WORK REQUEST:
Word for word, restate the lines of the data from the first through the one containing "ATP:L-aspartate 4-phosphotransferase |", and nothing else.

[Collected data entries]
Glycine, serine and threonine metabolism in an organism or community that the file does not name
Subsystem of bin16.fa_assembly.RAST.mdl (vicru93/Community-scale-metabolic-modelling-in-AD), a genome-scale metabolic model of an organism or community that the file does not name. It holds 16 reactions and 33 genes.
The model file names no subsystems; reactions are grouped by the subsystem or pathway that their identifiers have in BiGG, VMH, KEGG or MetaCyc.

reaction | equation | compartment | EC | gene rule | PMID
ATP:L-aspartate 4-phosphotransferase | ATP + L-Aspartate <-> ADP + 4-Phospho-L-aspartate | cytosol | 2.7.2.4 | bin16.fa_assembly.RAST.CDS.985 and bin16.fa_assembly.RAST.CDS.985_mRNA | -
L-Aspartate-4-semialdehyde:NADP+ oxidoreductase (phosphorylating) | NADPH + H+ + 4-Phospho-L-aspartate -> NADP + Phosphate + L-Aspartate4-semialdehyde | cytosol | 1.2.1.11 | bin16.fa_assembly.RAST.CDS.661_mRNA and bin16.fa_assembly.RAST.CDS.661 | -
ATP:(R)-glycerate 3-phosphotransferase | ATP + Glycerate -> ADP + H+ + 3-Phosphoglycerate | cytosol | 2.7.1.31 | bin16.fa_assembly.RAST.CDS.557_mRNA and bin16.fa_assembly.RAST.CDS.557 | -
Sarcosine:oxygen oxidoreductase (demethylating) | H2O + O2 + Sarcosine -> H2O2 + Glycine + Formaldehyde | cytosol | 1.5.3.1 | bin16.fa_assembly.RAST.CDS.37 and bin16.fa_assembly.RAST.CDS.37_mRNA | -
5,10-Methylenetetrahydrofolate:glycine hydroxymethyltransferase | H2O + Glycine + 5-10-Methylenetetrahydrofolate <-> L-Serine + Tetrahydrofolate | cytosol | 2.1.2.1 | bin16.fa_assembly.RAST.CDS.385 and bin16.fa_assembly.RAST.CDS.385_mRNA | -
L-serine ammonia-lyase | L-Serine -> NH3 + Pyruvate | cytosol | 4.3.1.17, 4.3.1.19 | bin16.fa_assembly.RAST.CDS.1370_mRNA and bin16.fa_assembly.RAST.CDS.1371_mRNA and bin16.fa_assembly.RAST.CDS.1370 and bin16.fa_assembly.RAST.CDS.1371 | -
L-serine hydro-lyase (adding homocysteine; L-cystathionine-forming) | L-Serine + Homocysteine <-> H2O + (2R)-2-azaniumyl-4-{[(2R)-2-azaniumyl-2-carboxylatoethyl]sulfanyl}butanoate | cytosol | 4.2.1.22 | bin16.fa_assembly.RAST.CDS.816_mRNA and bin16.fa_assembly.RAST.CDS.816 | -
S-aminomethyldihydrolipoylprotein:(6S)-tetrahydrofolate aminomethyltransferase (ammonia-forming) | Tetrahydrofolate + S-Aminomethyldihydrolipoylprotein -> NH3 + 5-10-Methylenetetrahydrofolate + Dihydrolipolprotein | cytosol | 2.1.2.10 | bin16.fa_assembly.RAST.CDS.523_mRNA and bin16.fa_assembly.RAST.CDS.522 and bin16.fa_assembly.RAST.CDS.523 and bin16.fa_assembly.RAST.CDS.522_mRNA | -
dihydrolipoylprotein:NAD+ oxidoreductase | NAD + Dihydrolipolprotein <-> NADH + H+ + Lipoylprotein | cytosol | 1.8.1.4 | bin16.fa_assembly.RAST.CDS.295_mRNA and bin16.fa_assembly.RAST.CDS.295 and bin16.fa_assembly.RAST.CDS.935_mRNA and bin16.fa_assembly.RAST.CDS.935 | -
glycine:lipoylprotein oxidoreductase (decarboxylating and acceptor-aminomethylating) | Glycine + H+ + Lipoylprotein -> CO2 + S-Aminomethyldihydrolipoylprotein | cytosol | 1.4.4.2 | (bin16.fa_assembly.RAST.CDS.520_mRNA and bin16.fa_assembly.RAST.CDS.520) or (bin16.fa_assembly.RAST.CDS.521 and bin16.fa_assembly.RAST.CDS.521_mRNA) | -
L-threonine acetaldehyde-lyase (glycine-forming) | L-Threonine <-> Glycine + Acetaldehyde | cytosol | 4.1.2.5 | bin16.fa_assembly.RAST.CDS.1708 and bin16.fa_assembly.RAST.CDS.1708_mRNA | -
L-Allothreonine acetaldehyde-lyase | L-Allothreonine <-> Glycine + Acetaldehyde | cytosol | 4.1.2.48, 4.1.2.49, 4.1.2.5 | bin16.fa_assembly.RAST.CDS.1708 and bin16.fa_assembly.RAST.CDS.1708_mRNA | -
Acetyl-CoA:glycine C-acetyltransferase | Acetyl-CoA + Glycine -> CoA + L-2-Amino-acetoacetate | cytosol | 2.3.1.29 | bin16.fa_assembly.RAST.CDS.1715_mRNA and bin16.fa_assembly.RAST.CDS.1715 | -
L-Threonine:NAD+ oxidoreductase | NAD + L-Threonine <-> NADH + H+ + L-2-Amino-acetoacetate | cytosol | 1.1.1.103 | bin16.fa_assembly.RAST.CDS.1714 | -
Succinyl-CoA:glycine C-succinyl-transferase(decarboxylating) | Glycine + H+ + Succinyl-CoA -> CoA + CO2 + 5-Aminolevulinate | cytosol | 2.3.1.37 | - | -
L-cystathionine cysteine-lyase (deaminating; 2-oxobutanoate-forming) | H2O + Cystathionine -> NH3 + L-Cysteine + 2-Oxobutyrate | cytosol | 4.4.1.1 | - | -
264.27 (emmamglass/Bacterial_Pathogens_GENRE_Database): Streptomycin biosynthesis
Organism: Francisella tularensis subsp. novicida
6 reactions and 11 genes.
The model file names no subsystems; reactions are grouped by the subsystem or pathway that their identifiers have in BiGG, VMH, KEGG or MetaCyc.

- ATP + D-Glucose <-> D-glucose-6-phosphate + ADP + H+ in the cytosol. Hexokinase (EC 2.7.1.1, 2.7.1.2), encoded by ftu:FTT_1295c or ftd:AS84_59 or ftn:FTN_0618 or ftd:AS84_1730 or myl:C3E77_01360.
- Inositol 3-phosphate + H2O -> Phosphate + L-Inositol in the cytosol. Myo-Inositol-1(Or 4)-Monophosphatase (EC 3.1.3.25), encoded by ftu:FTT_1382.
- Glucose-1-phosphate + TTP <-> PPi + dTDPglucose in the cytosol. Dttp:Alpha-D-Glucose-1-Phosphate Thymidylyltransferase (EC 2.7.7.24), encoded by fcn:FN3523_1478.
- dTDPglucose -> dTDP-4-oxo-6-deoxy-D-glucose + H2O in the cytosol. Dtdp-Glucose 4,6-Dehydratase (EC 4.2.1.46), encoded by fcf:FNFX1_1453 or aii:E4K63_02220.
- dTDP-4-oxo-6-deoxy-D-glucose <-> dTDP-4-oxo-L-rhamnose in the cytosol. dTDP-4-dehydro-6-deoxy-D-glucose 3,5-epimerase (EC 5.1.3.13), encoded by frx:F7310_08340.
- dTDP-4-oxo-L-rhamnose + NADPH + H+ <-> dTDP-rhamnose + NADP in the cytosol. Dtdp-4-Dehydrorhamnose Reductase (EC 1.1.1.133), encoded by fpm:LA56_937.

Genes: ftu:FTT_1295c, ftd:AS84_59, ftn:FTN_0618, ftd:AS84_1730, myl:C3E77_01360, fcf:FNFX1_1453, aii:E4K63_02220, ftu:FTT_1382, fcn:FN3523_1478, fpm:LA56_937, frx:F7310_08340
Unassigned in Escherichia coli STEC B2F1
Subsystem of AGORA2 Escherichia coli STEC B2F1, a genome-scale metabolic model of Escherichia coli STEC B2F1, version 2.01. It holds 5 reactions and 4 genes.

1. Propanoate:CoA ligase (AMP-forming) irreversible
   ATP + H+ + Propionate -> Propinol adenylate + Diphosphate  (cytosol)
   Genes: BC34_RS02430

2. Propinol Adenylate:Coa Ligase (AMP-Forming) Ec:6.2.1.17 Ec:6.2.1.1
   Propinol adenylate + CoA <-> AMP + H+ + Propanoyl-CoA  (cytosol)
   Genes: BC34_RS02430

3. ATP:(R)-Glycerate 3-Phosphotransferase Ec:2.7.1.31
   ATP + D-glycerate -> 3-Phospho-D-glycerate + ADP + H+  (cytosol)
   Genes: BC34_RS20945

4. Isocitrate:NADP+ Oxidoreductase (Decarboxylating) Ec:1.1.1.42
   Isocitrate + NADP+ <-> oxalatosuccinate(3-) + H+ + NADPH  (cytosol)
   Genes: BC34_RS17715 or BC34_RS25790

5. Oxalosuccinate:NADP+ Oxidoreductase (Decarboxylating) Ec:1.1.1.42
   oxalatosuccinate(3-) + H+ -> 2-Oxoglutarate + CO2  (cytosol)
   Genes: BC34_RS17715 or BC34_RS25790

RESPONSE BELOW:
Glycine, serine and threonine metabolism in an organism or community that the file does not name
Subsystem of bin16.fa_assembly.RAST.mdl (vicru93/Community-scale-metabolic-modelling-in-AD), a genome-scale metabolic model of an organism or community that the file does not name. It holds 16 reactions and 33 genes.
The model file names no subsystems; reactions are grouped by the subsystem or pathway that their identifiers have in BiGG, VMH, KEGG or MetaCyc.

reaction | equation | compartment | EC | gene rule | PMID
ATP:L-aspartate 4-phosphotransferase | ATP + L-Aspartate <-> ADP + 4-Phospho-L-aspartate | cytosol | 2.7.2.4 | bin16.fa_assembly.RAST.CDS.985 and bin16.fa_assembly.RAST.CDS.985_mRNA | -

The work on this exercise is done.